Dynamic Many Valued Logic Systems in Theoretical Economics
Daniel Lu

TL;DR
This paper introduces a dynamic many-valued logic framework to better understand economic reasoning, focusing on how subjective beliefs and objective valuations evolve with new information and ambiguous preferences.
Contribution
It develops a novel logical approach integrating dynamic updates and many-valued logic to model economic decision-making processes.
Findings
Provides a formal logical model for dynamic economic reasoning
Addresses ambiguity and perception issues in decision-making
Enhances understanding of belief updates in economic actions
Abstract
This paper is an original attempt to understand the foundations of economic reasoning. It endeavors to rigorously define the relationship between subjective interpretations and objective valuations of such interpretations in the context of theoretical economics.

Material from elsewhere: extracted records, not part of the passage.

# Solute transport > primary active transport > ABC superfamily > ABC1 family > subfamily ABCC transporter

Organism: Oryza sativa Japonica Group
Source: MapMan bin assignment (MapMan store resource 541)

Genes assigned to this bin (17):
- LOC4326284 (ABC transporter C family member 4)
- LOC4327122 (ABC transporter C family member 3)
- LOC4329047 (ABC transporter C family member 3)
- LOC4331585 (ABC transporter C family member 13-like)
- LOC4335176 (ABC transporter C family member 14)
- LOC4335177 (ABC transporter C family member 4)
- LOC4336810 (putative ABC transporter C family member 15)
- LOC4337027 (ABC transporter C family member 2)
- LOC4338040 (ABC transporter C family member 8)
- LOC4340195 (ABC transporter C family member 10)
- LOC4340331 (ABC transporter C family member 13)
- LOC4349819 (ABC transporter C family member 10)
- LOC4352527 (ABC transporter C family member 10)
- LOC9266691 (putative ABC transporter C family member 15)
- LOC_Os02g18700
- LOC_Os04g49890
- LOC_Os06g36650

Identifier: 24.1.3.1.2
Parent terms: is a Solute transport > primary active transport > ABC superfamily > ABC1 family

This analysis is substantially expanded through a dynamic approach, where the truth of a valuation results in an updated interpretation or changes in the agent's subjective belief regarding the effectiveness of the selected action as well as the objective reality of the effectiveness of all other possible actions (i.e. consequence realization). Complications arise when the economic agent is presented with a set of actions that render ambiguous preference, or when the effectiveness of an action cannot be perceived upon its selection, thereby necessitating a different theory of choice and consequence realization.